Is she hallucinating? DeLillo is not concerned with the psychology behind this; a mysterious man Lauren loved is gone, and the world must fill his absence. Lauren's performance artistry requires constant attention to her own body. She uses sand and pumice stone on her skin and passes the time through breathing and poses and stretches as if she wants to so fully exist in the flesh that she can contrast with Rey's memory and this ghost of a man who dwells in the house with her. She shares days and days with him, but he gives her no clear answers about death. Instead, she arrives at a strange transcendence: "If there is no sequential order except for what we engender to make us safe in the world, then maybe it is possible, what, to cross from one nameless state to another, except that it clearly isn't."

"The plan was to organize time until she could live again," Lauren decides — a sentiment that feels so piercing now as we drift through a perpetual present.

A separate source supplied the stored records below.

Pitx2 (MGI:MGI:109340)
GO-CAM causal activity model. Organism: Mus musculus.

Annotated activities:
- Pitx2 has DNA binding; input Tagln [PMID 18458156]
- Pitx2 has DNA binding; input Acta2 [PMID 18458156]
- Pitx2 has DNA-binding transcription factor activity; input Plod2 [PMID 11157981]
- Pitx2 has DNA-binding transcription factor activity [GO_REF:0000008]
- Pitx2 has DNA-binding transcription factor activity, RNA polymerase II-specific [PMID 18458156, PMID 21035439]
- Pitx2 has chromatin DNA binding; input Myod1 [PMID 21035439]
- Pitx2 has chromatin DNA binding; input Myf5 [PMID 21035439]
- Pitx2 has chromatin binding; input Wnt11 [PMID 17767158]
- Pitx2 has chromatin binding; input Plod2 [PMID 11157981]
- Pitx2 acts causally upstream of or within atrial cardiac muscle tissue morphogenesis [PMID 11493526]
- Pitx2 acts causally upstream of or within vascular associated smooth muscle cell differentiation (occurs in embryo) [PMID 18458156]
- Pitx2 acts causally upstream of or within regulation of cell migration [PMID 12397115]
- Pitx2 acts causally upstream of or within animal organ morphogenesis [PMID 10572050]
- Pitx2 acts causally upstream of or within regulation of transcription by RNA polymerase II [PMID 20816801]
- Pitx2 acts causally upstream of or within heart development (results in development of endocardial cushion) [PMID 10572050]
- Pitx2 acts causally upstream of or within anatomical structure morphogenesis [PMID 10499585]
- Pitx2 acts causally upstream of or within positive regulation of myoblast proliferation [PMID 16958127]
- Pitx2 acts causally upstream of or within embryonic hindlimb morphogenesis [PMID 18231602]
- Pitx2 acts causally upstream of or within regulation of cell population proliferation [PMID 12464179]
- Pitx2 acts causally upstream of or within endodermal digestive tract morphogenesis [PMID 21550054]
- Pitx2 acts causally upstream of or within embryonic camera-type eye development (results in development of eye) [PMID 10498698]
- Pitx2 acts causally upstream of or within lung development [PMID 18231602]
- Pitx2 acts causally upstream of or within heart development (results in development of interatrial septum) [PMID 10498698]
- Pitx2 acts causally upstream of or within extraocular skeletal muscle development (results in development of extrinsic ocular muscle) [PMID 16638982]
- Pitx2 acts causally upstream of or within cardiac muscle tissue development (results in development of outflow tract) [PMID 16836994]
- Pitx2 acts causally upstream of or within left lung morphogenesis [PMID 11493526]
- Pitx2 acts causally upstream of or within pituitary gland development (results in development of future neurohypophysis) [PMID 10498698, PMID 10499586]
- Pitx2 acts causally upstream of or within determination of left/right symmetry [PMID 10498698]
- Pitx2 acts causally upstream of or within ventricular cardiac muscle cell development (occurs in embryo) [PMID 18292603]
- Pitx2 acts causally upstream of or within Wnt signaling pathway [PMID 12464179]
- Pitx2 acts causally upstream of or within subthalamic nucleus development (results in development of hypothalamus) [PMID 18206388]
- Pitx2 acts causally upstream of or within heart development (results in development of primitive ventricle) [PMID 10572050]
- Pitx2 acts causally upstream of or within heart development [PMID 11493526]
- Pitx2 acts causally upstream of or within cardiac muscle cell differentiation (occurs in heart) [PMID 12397115]
- Pitx2 acts causally upstream of or within cell proliferation involved in outflow tract morphogenesis (occurs in outflow tract) [PMID 16836994]
- Pitx2 acts causally upstream of or within branching involved in blood vessel morphogenesis (occurs in pulmonary vein) [PMID 12397115]
- Pitx2 acts causally upstream of or within heart development (results in development of heart atrium) [PMID 10572050]
- Pitx2 acts causally upstream of or within pulmonary vein morphogenesis [PMID 11493526]
- Pitx2 acts causally upstream of or within positive regulation of DNA binding [PMID 18458156, PMID 21035439]
- Pitx2 acts causally upstream of or within embryonic digestive tract morphogenesis [PMID 21550054]
- Pitx2 acts causally upstream of or within heart development (results in development of right atrium valve) [PMID 10498698]
- Pitx2 acts causally upstream of or within positive regulation of transcription by RNA polymerase II (input Plod2) [PMID 11157981]
- Pitx2 acts causally upstream of or within skeletal muscle tissue development (results in development of eye) [PMID 10572050]
- Pitx2 acts causally upstream of or within heart development (results in development of heart) [PMID 10499585]
- Pitx2 acts causally upstream of or within in utero embryonic development [PMID 11493526]
- Pitx2 acts causally upstream of or within positive regulation of transcription by RNA polymerase II [PMID 18458156]
- Pitx2 acts causally upstream of or within pulmonary myocardium development (results in development of venous system) [PMID 17823370]
- Pitx2 acts causally upstream of or within odontogenesis [PMID 10498698]
- Pitx2 acts causally upstream of or within cardiac muscle cell differentiation (occurs in heart atrium) [PMID 17234970]
- Pitx2 acts causally upstream of or within branching involved in blood vessel morphogenesis (occurs in arch of aorta) [PMID 12397115]
- Pitx2 acts causally upstream of or within extraocular skeletal muscle development (results in development of embryo) [PMID 21035439]
- Pitx2 acts causally upstream of or within hypothalamus cell migration (occurs in hypothalamus; results in movement of neuron) [PMID 18206388]
- Pitx2 acts causally upstream of or within lung development (results in development of left lung) [PMID 10498698]
- Pitx2 acts causally upstream of or within vasculogenesis [PMID 18231602]
- Pitx2 acts causally upstream of or within digestive system development [PMID 11493526]
- Pitx2 acts causally upstream of or within superior vena cava morphogenesis [PMID 11493526]
- Pitx2 acts causally upstream of or within neuron migration (occurs in hypothalamus; results in movement of neuron) [PMID 18206388]
- Pitx2 acts causally upstream of or within myoblast fusion [PMID 16958127]
- Pitx2 acts causally upstream of or within positive regulation of DNA-templated transcription [PMID 17767158]
- Pitx2 acts causally upstream of or within heart development (results in development of interventricular septum) [PMID 10498698]
- Pitx2 acts causally upstream of or within lung development (results in development of left lung rudiment) [PMID 10572050]
- Pitx2 acts causally upstream of or within ventricular septum morphogenesis [PMID 18292603]
- Pitx2 acts causally upstream of or within atrioventricular valve development (results in development of atrioventricular canal) [PMID 18292603]
- Pitx2 acts causally upstream of or within heart development (results in development of atrioventricular canal) [PMID 10572050]
- Pitx2 has protein binding; input Kat5 [PMID 12464179]
- Pitx2 has protein binding; input Srf [PMID 18458156]
- Pitx2 has protein binding; input Tbx1 [PMID 20816801]
- Pitx2 has protein binding; input Pdlim1 [PMID 12464179]
- Pitx2 has sequence-specific DNA binding; input Cdkn1a [PMID 20816801]
- Pitx2 has transcription factor binding [GO_REF:0000008]
Other statements:
- Pitx2 (located in cytoplasm) [PMID 19531352]
- Pitx2 (located in nucleus (part of eye)) [PMID 10822271]
- Pitx2 (located in nucleus (part of lower jaw tooth)) [PMID 10822271]
- Pitx2 (located in nucleus) [PMID 18458156]
- Pitx2 (located in nucleus) [PMID 19531352]
- Pitx2 (part of transcription regulator complex) [GO_REF:0000008]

A year into the pandemic, there is no past and no future: There is a permanent now — a waiting. We don't need to call DeLillo a prophet; his prescience is for the human condition, not seeing into the future. Twenty years later, The Body Artist feels not merely relevant, but essential: a book about drifting with grief as if it were wind: a rush that "strips you of assurances, working into you, continuous, making you feel the hidden thinness of everything around you, all the solid stuff of a hundred undertakings — the barest makeshift flimsy."